A Comissão de Viação e Transportes da Câmara dos Deputados aprovou um projeto de lei que institui o selo "Aeroporto Amigo do Autista" , destinado a reconhecer aeroportos que adotem medidas de acessibilidade sensorial e inclusão voltadas às pessoas com Transtorno do Espectro Autista (TEA) .
A proposta altera o Código Brasileiro de Aeronáutica (Lei nº 7.565/1986) e estabelece que o reconhecimento terá validade de dois anos , com possibilidade de renovação por igual período, desde que os critérios de acessibilidade continuem sendo cumpridos.
Para receber o selo, os aeroportos deverão desenvolver ações educativas e de promoção dos direitos das pessoas com TEA, adaptar os ambientes de trabalho e atendimento às necessidades sensoriais desse público e promover a capacitação dos colaboradores para oferecer acolhimento adequado às chamadas famílias atípicas.
Além do reconhecimento, o selo poderá ser utilizado como critério de desempate em licitações e contratos públicos , além de garantir prioridade na restituição do Imposto sobre a Renda da Pessoa Jurídica (IRPJ) .

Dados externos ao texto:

7. (3R)-3-Hydroxybutanoyl-[acyl-carrier protein]:NADP+ oxidoreductase (rxn05339_c0_EXP_1), EC 2.3.1.86
   NADP + (R)-3-Hydroxybutanoyl-[acyl-carrier protein] → NADPH + Acetoacetyl-ACP  (cytosol)
   Genes: G_SO_1683 [SO_1683]

8. 3R_3_Hydroxybutanoyl_acyl_carrier_protein_NADP_plus__oxidoreductase_c0 (reversible) (rxn05339_c0_REV_EXP_2), EC 2.3.1.86
   NADPH + Acetoacetyl-ACP → NADP + (R)-3-Hydroxybutanoyl-[acyl-carrier protein]  (cytosol)
   Genes: G_SO_2776 [SO_2776]

9. (3R)-3-Hydroxybutanoyl-[acyl-carrier protein]:NADP+ oxidoreductase (rxn05339_c0_EXP_2), EC 2.3.1.86
   NADP + (R)-3-Hydroxybutanoyl-[acyl-carrier protein] → NADPH + Acetoacetyl-ACP  (cytosol)
   Genes: G_SO_2776 [SO_2776]

10. 3R_3_Hydroxybutanoyl_acyl_carrier_protein_NADP_plus__oxidoreductase_c0 (reversible) (rxn05339_c0_REV_EXP_3), EC 2.3.1.86
   NADPH + Acetoacetyl-ACP → NADP + (R)-3-Hydroxybutanoyl-[acyl-carrier protein]  (cytosol)
   Genes: G_SO_2813 [SO_2813]

11. (3R)-3-Hydroxybutanoyl-[acyl-carrier protein]:NADP+ oxidoreductase (rxn05339_c0_EXP_3), EC 2.3.1.86
   NADP + (R)-3-Hydroxybutanoyl-[acyl-carrier protein] → NADPH + Acetoacetyl-ACP  (cytosol)
   Genes: G_SO_2813 [SO_2813]

12. 3R_3_Hydroxybutanoyl_acyl_carrier_protein_NADP_plus__oxidoreductase_c0 (reversible) (rxn05339_c0_REV_EXP_4), EC 2.3.1.86
   NADPH + Acetoacetyl-ACP → NADP + (R)-3-Hydroxybutanoyl-[acyl-carrier protein]  (cytosol)
   Genes: G_SO_4382 [SO_4382]

13. (3R)-3-Hydroxybutanoyl-[acyl-carrier protein]:NADP+ oxidoreductase (rxn05339_c0_EXP_4), EC 2.3.1.86
   NADP + (R)-3-Hydroxybutanoyl-[acyl-carrier protein] → NADPH + Acetoacetyl-ACP  (cytosol)
   Genes: G_SO_4382 [SO_4382]

14. acetyl-CoA:[acyl-carrier-protein] S-acetyltransferase (rxn05349_c0_EXP_2), EC 2.3.1.86
   Acetyl-CoA + ACP → CoA + Acetyl-ACP  (cytosol)
   Genes: G_SO_2901 [SO_2901] and G_SO_2774 [SO_2774]

15. Acyl acyl carrier protein malonyl acyl carrier protein C acyltransferase decarboxylating (rxn05347_c0_EXP_2), EC 2.3.1.86
   Malonyl-acyl-carrierprotein- + Acetyl-ACP → CO2 + Acetoacetyl-ACP + ACP  (cytosol)
   Genes: G_SO_2778 [SO_2778]

16. Malonyl CoA acyl carrier protein S malonyltransferase (rxn05465_c0), EC 2.3.1.86
   H+ + Malonyl-CoA + ACP → CoA + Malonyl-acyl-carrierprotein-  (cytosol)
   Genes: G_SO_2777 [SO_2777]

17. Octanoyl acyl carrier protein malonyl acyl carrier protein C acyltransferase decarboxylating (rxn05343_c0_EXP_1), EC 2.3.1.179, 2.3.1.180, 2.3.1.41
   Octanoyl-ACP + Malonyl-acyl-carrierprotein- → CO2 + 3-oxodecanoyl-acp + ACP  (cytosol)
   Genes: G_SO_2774 [SO_2774] and G_SO_2778 [SO_2778]

18. 3R_3_Hydroxydecanoyl_acyl_carrier_protein_NADP_plus__oxidoreductase_c0 (reversible) (rxn05338_c0_REV_EXP_1), EC 2.3.1.86
   NADPH + H+ + 3-oxodecanoyl-acp → NADP + (R)-3-Hydroxydecanoyl-[acyl-carrier protein]  (cytosol)
   Genes: G_SO_2776 [SO_2776]

19. (3R)-3-Hydroxydecanoyl-[acyl-carrier-protein]:NADP+ oxidoreductase (rxn05338_c0_EXP_1), EC 2.3.1.86
   NADP + (R)-3-Hydroxydecanoyl-[acyl-carrier protein] → NADPH + H+ + 3-oxodecanoyl-acp  (cytosol)
   Genes: G_SO_2776 [SO_2776]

O texto aprovado é um substitutivo apresentado pelo deputado Cezinha de Madureira (PL-SP) ao Projeto de Lei nº 1.496/2023 , de autoria dos deputados Bruno Ganem (Pode-SP) e Felipe Becari (Pode-SP) .
A proposta original previa a obrigatoriedade de instalação de salas ou espaços multissensoriais para atendimento de passageiros com TEA apenas nos novos contratos de concessão de aeroportos.

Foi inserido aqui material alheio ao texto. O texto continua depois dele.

- decanoyl-CoA [mitochondria] + FAD [mitochondria] + H2O [mitochondria] + 2.3742e-05 prot_P11310 [extracellular] + 2.3742e-05 prot_P30084 [extracellular] => (S)-hydroxydecanoyl-CoA [mitochondria] + FADH2 [mitochondria]. Fatty Acid Beta Oxidation (C10->Ohc10), Mitochondrial (No1), encoded by ACADM and ECHS1.
- CoA [mitochondria] + decanoyl-CoA [mitochondria] + FAD [mitochondria] + H2O [mitochondria] + NAD+ [mitochondria] + 1.5288e-07 prot_P11310 [extracellular] + 1.5288e-07 prot_P30084 [extracellular] + 1.5288e-07 prot_Q16836 [extracellular] + 1.5288e-07 prot_P42765 [extracellular] => acetyl-CoA [mitochondria] + FADH2 [mitochondria] + H+ [mitochondria] + NADH [mitochondria] + octanoyl-CoA [mitochondria]. Fatty Acid Beta Oxidation (C10->C8), Mitochondrial (No1), encoded by ACADM and ECHS1 and HADH and ACAA2.
- 0.0016244 prot_Q9BV79 [extracellular] + pmet_r0735_REV [mitochondria] => decanoyl-CoA [mitochondria] + NADP+ [mitochondria]. Trans-Dec-2-Enoyl Coenzyme A Reductase (reversible) (No2), encoded by MECR.
- 2.9301e-06 prot_Q9BV79 [extracellular] + pmet_r0735 [mitochondria] => (2E)-decenoyl-CoA [mitochondria] + H+ [mitochondria] + NADPH [mitochondria]. Trans-Dec-2-Enoyl Coenzyme A Reductase (No2), encoded by MECR.
- FAD [mitochondria] + H2O [mitochondria] + lauroyl-CoA [mitochondria] + 1.4468e-05 prot_P11310 [extracellular] + 1.4468e-05 prot_P30084 [extracellular] => (S)-3-hydroxydodecanoyl-CoA [mitochondria] + FADH2 [mitochondria]. Fatty Acid Beta Oxidation (C12->Ohc12), Mitochondrial (No1), encoded by ACADM and ECHS1.
- 0.0016244 prot_Q9BV79 [extracellular] + pmet_r0638_REV [mitochondria] => lauroyl-CoA [mitochondria] + NADP+ [mitochondria]. Trans-Dodec-2-Enoyl Coenzyme A Reductase (reversible) (No2), encoded by MECR.
- 2.9301e-06 prot_Q9BV79 [extracellular] + pmet_r0638 [mitochondria] => (2E)-dodecenoyl-CoA [mitochondria] + H+ [mitochondria] + NADPH [mitochondria]. Trans-Dodec-2-Enoyl Coenzyme A Reductase (No2), encoded by MECR.
- FAD [mitochondria] + H2O [mitochondria] + myristoyl-CoA [mitochondria] + 2.3837e-06 prot_P49748 [extracellular] + 2.3837e-06 prot_P40939 [extracellular] => (S)-3-hydroxytetradecanoyl-CoA [mitochondria] + FADH2 [mitochondria]. Fatty Acid Beta Oxidation (C14->C14Oh), Mitochondrial (No1), encoded by ACADVL and HADHA.
- L-carnitine [mitochondria] + myristoyl-CoA [mitochondria] + 0.0057438 prot_P23786 [extracellular] => CoA [mitochondria] + tetradecenoylcarnitine(5) [mitochondria]. Carnitine Transferase (reversible) (No1), encoded by CPT2.
- CoA [mitochondria] + tetradecenoylcarnitine(5) [mitochondria] + 0.0057438 prot_P23786 [extracellular] => L-carnitine [mitochondria] + myristoyl-CoA [mitochondria]. Carnitine Transferase (No1), encoded by CPT2.
- L-carnitine [mitochondria] + oleoyl-CoA [mitochondria] + 0.0057438 prot_P23786 [extracellular] => CoA [mitochondria] + octadecenoylcarnitine(5) [mitochondria]. Transport of Octadecenoyl Coenzyme A into Mitochondrial Matrix (reversible) (No1), encoded by CPT2.
- CoA [mitochondria] + octadecenoylcarnitine(5) [mitochondria] + 0.0057438 prot_P23786 [extracellular] => L-carnitine [mitochondria] + oleoyl-CoA [mitochondria]. Transport of Octadecenoyl Coenzyme A into Mitochondrial Matrix (No1), encoded by CPT2.
- (2E)-octadecenoyl-CoA [mitochondria] + L-carnitine [mitochondria] + 0.0057438 prot_P23786 [extracellular] => (9E)-octadecenoylcarnitine [mitochondria] + CoA [mitochondria]. Carnitine Transferase (reversible) (No1), encoded by CPT2.
- (9E)-octadecenoylcarnitine [mitochondria] + CoA [mitochondria] + 0.0057438 prot_P23786 [extracellular] => (2E)-octadecenoyl-CoA [mitochondria] + L-carnitine [mitochondria]. Carnitine Transferase (No1), encoded by CPT2.
- (2E)-octadecenoyl-CoA + 5 CoA + 4 FAD + 5 H2O + 5 NAD+ => pmet_FAOXC1811601m in the mitochondria. Beta Oxidation Fatty Acid (arm), encoded by ACADM or ACADS.
- 1.4468e-05 prot_P11310 [extracellular] + pmet_FAOXC1811601m [mitochondria] => 5 acetyl-CoA [mitochondria] + 4 FADH2 [mitochondria] + 5 H+ [mitochondria] + 5 NADH [mitochondria] + octanoyl-CoA [mitochondria]. Beta Oxidation Fatty Acid (No1), encoded by ACADM.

Na avaliação do relator, limitar essa exigência aos futuros contratos deixaria de contemplar grande parte dos aeroportos brasileiros, especialmente os terminais de maior porte e com maior fluxo de passageiros.
Segundo Cezinha de Madureira, a criação do selo funciona como um mecanismo de incentivo às boas práticas de acessibilidade e inclusão, permitindo que qualquer aeroporto administrado pelo poder público ou concedido à iniciativa privada possa aderir à iniciativa, independentemente da data de assinatura do contrato.
Próximas etapas
O projeto ainda será analisado, em caráter conclusivo, pelas Comissões de Finanças e Tributação e de Constituição e Justiça e de Cidadania (CCJ) da Câmara dos Deputados. Para se transformar em lei, a proposta ainda precisará ser aprovada pela Câmara e pelo Senado.